# Quorum sensing - Bombilactobacillus bombi
KEGG pathway lbm02024
Organism: Bombilactobacillus bombi (Prokaryotes > Bacteria > Bacilli > Bombilactobacillus)
Only part of this genome's gene assignments is listed here.
Class: Cellular Processes > Cellular community - prokaryotes

Interactions and regulation (reference wiring, genes placed by orthology)
DS830_05565 [luxS] is linked to R-THMF (relation type not given).

Genes
secA (DS830_04715): preprotein translocase subunit SecA [K03070; EC 7.4.2.8]
secE (DS830_00855): preprotein translocase subunit SecE [K03073]
secG (DS830_04440): preprotein translocase subunit SecG [K03075]
secY (DS830_00635): preprotein translocase subunit SecY [K03076]
DS830_02260: signal recognition particle protein [K03106; EC 3.6.5.4]
ftsY (DS830_02250): fused signal recognition particle receptor [K03110]
yajC (DS830_01170): preprotein translocase subunit YajC [K03210]
yidC (DS830_01955): YidC/Oxa1 family membrane protein insertase [K03217]
yidC (DS830_07485): YidC/Oxa1 family membrane protein insertase [K03217]
DS830_05565: S-ribosylhomocysteine lyase [K07173; EC 4.4.1.21]
DS830_03080: hypothetical protein [K07706; EC 2.7.13.3]
DS830_07240: GHKL domain-containing protein [K07706; EC 2.7.13.3]
DS830_07245: GHKL domain-containing protein [K07706; EC 2.7.13.3]
DS830_07265: GHKL domain-containing protein [K07706; EC 2.7.13.3]
DS830_04535: peptide ABC transporter substrate-binding protein [K15580]
DS830_05210: peptide ABC transporter substrate-binding protein [K15580]
DS830_06620: peptide ABC transporter substrate-binding protein [K15580]
DS830_08190: peptide ABC transporter substrate-binding protein [K15580]
DS830_06445: ABC transporter permease [K15582]
DS830_06450: ABC transporter ATP-binding protein [K15583]
DS830_07275: hypothetical protein [K20345]
DS830_03095: sensor histidine kinase [K20487; EC 2.7.13.3]
DS830_08510: sensor histidine kinase [K20487; EC 2.7.13.3]
DS830_08500: hypothetical protein [K20492]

::::::::::

WORK INSTRUCTION. Could all of the entries be retyped word for word?

SOLUTION TO THIS TASK.
# Quorum sensing - Bombilactobacillus bombi
KEGG pathway lbm02024
Organism: Bombilactobacillus bombi (Prokaryotes > Bacteria > Bacilli > Bombilactobacillus)
Only part of this genome's gene assignments is listed here.
Class: Cellular Processes > Cellular community - prokaryotes

Interactions and regulation (reference wiring, genes placed by orthology)
DS830_05565 [luxS] is linked to R-THMF (relation type not given).

Genes
secA (DS830_04715): preprotein translocase subunit SecA [K03070; EC 7.4.2.8]
secE (DS830_00855): preprotein translocase subunit SecE [K03073]
secG (DS830_04440): preprotein translocase subunit SecG [K03075]
secY (DS830_00635): preprotein translocase subunit SecY [K03076]
DS830_02260: signal recognition particle protein [K03106; EC 3.6.5.4]
ftsY (DS830_02250): fused signal recognition particle receptor [K03110]
yajC (DS830_01170): preprotein translocase subunit YajC [K03210]
yidC (DS830_01955): YidC/Oxa1 family membrane protein insertase [K03217]
yidC (DS830_07485): YidC/Oxa1 family membrane protein insertase [K03217]
DS830_05565: S-ribosylhomocysteine lyase [K07173; EC 4.4.1.21]
DS830_03080: hypothetical protein [K07706; EC 2.7.13.3]
DS830_07240: GHKL domain-containing protein [K07706; EC 2.7.13.3]
DS830_07245: GHKL domain-containing protein [K07706; EC 2.7.13.3]
DS830_07265: GHKL domain-containing protein [K07706; EC 2.7.13.3]
DS830_04535: peptide ABC transporter substrate-binding protein [K15580]
DS830_05210: peptide ABC transporter substrate-binding protein [K15580]
DS830_06620: peptide ABC transporter substrate-binding protein [K15580]
DS830_08190: peptide ABC transporter substrate-binding protein [K15580]
DS830_06445: ABC transporter permease [K15582]
DS830_06450: ABC transporter ATP-binding protein [K15583]
DS830_07275: hypothetical protein [K20345]
DS830_03095: sensor histidine kinase [K20487; EC 2.7.13.3]
DS830_08510: sensor histidine kinase [K20487; EC 2.7.13.3]
DS830_08500: hypothetical protein [K20492]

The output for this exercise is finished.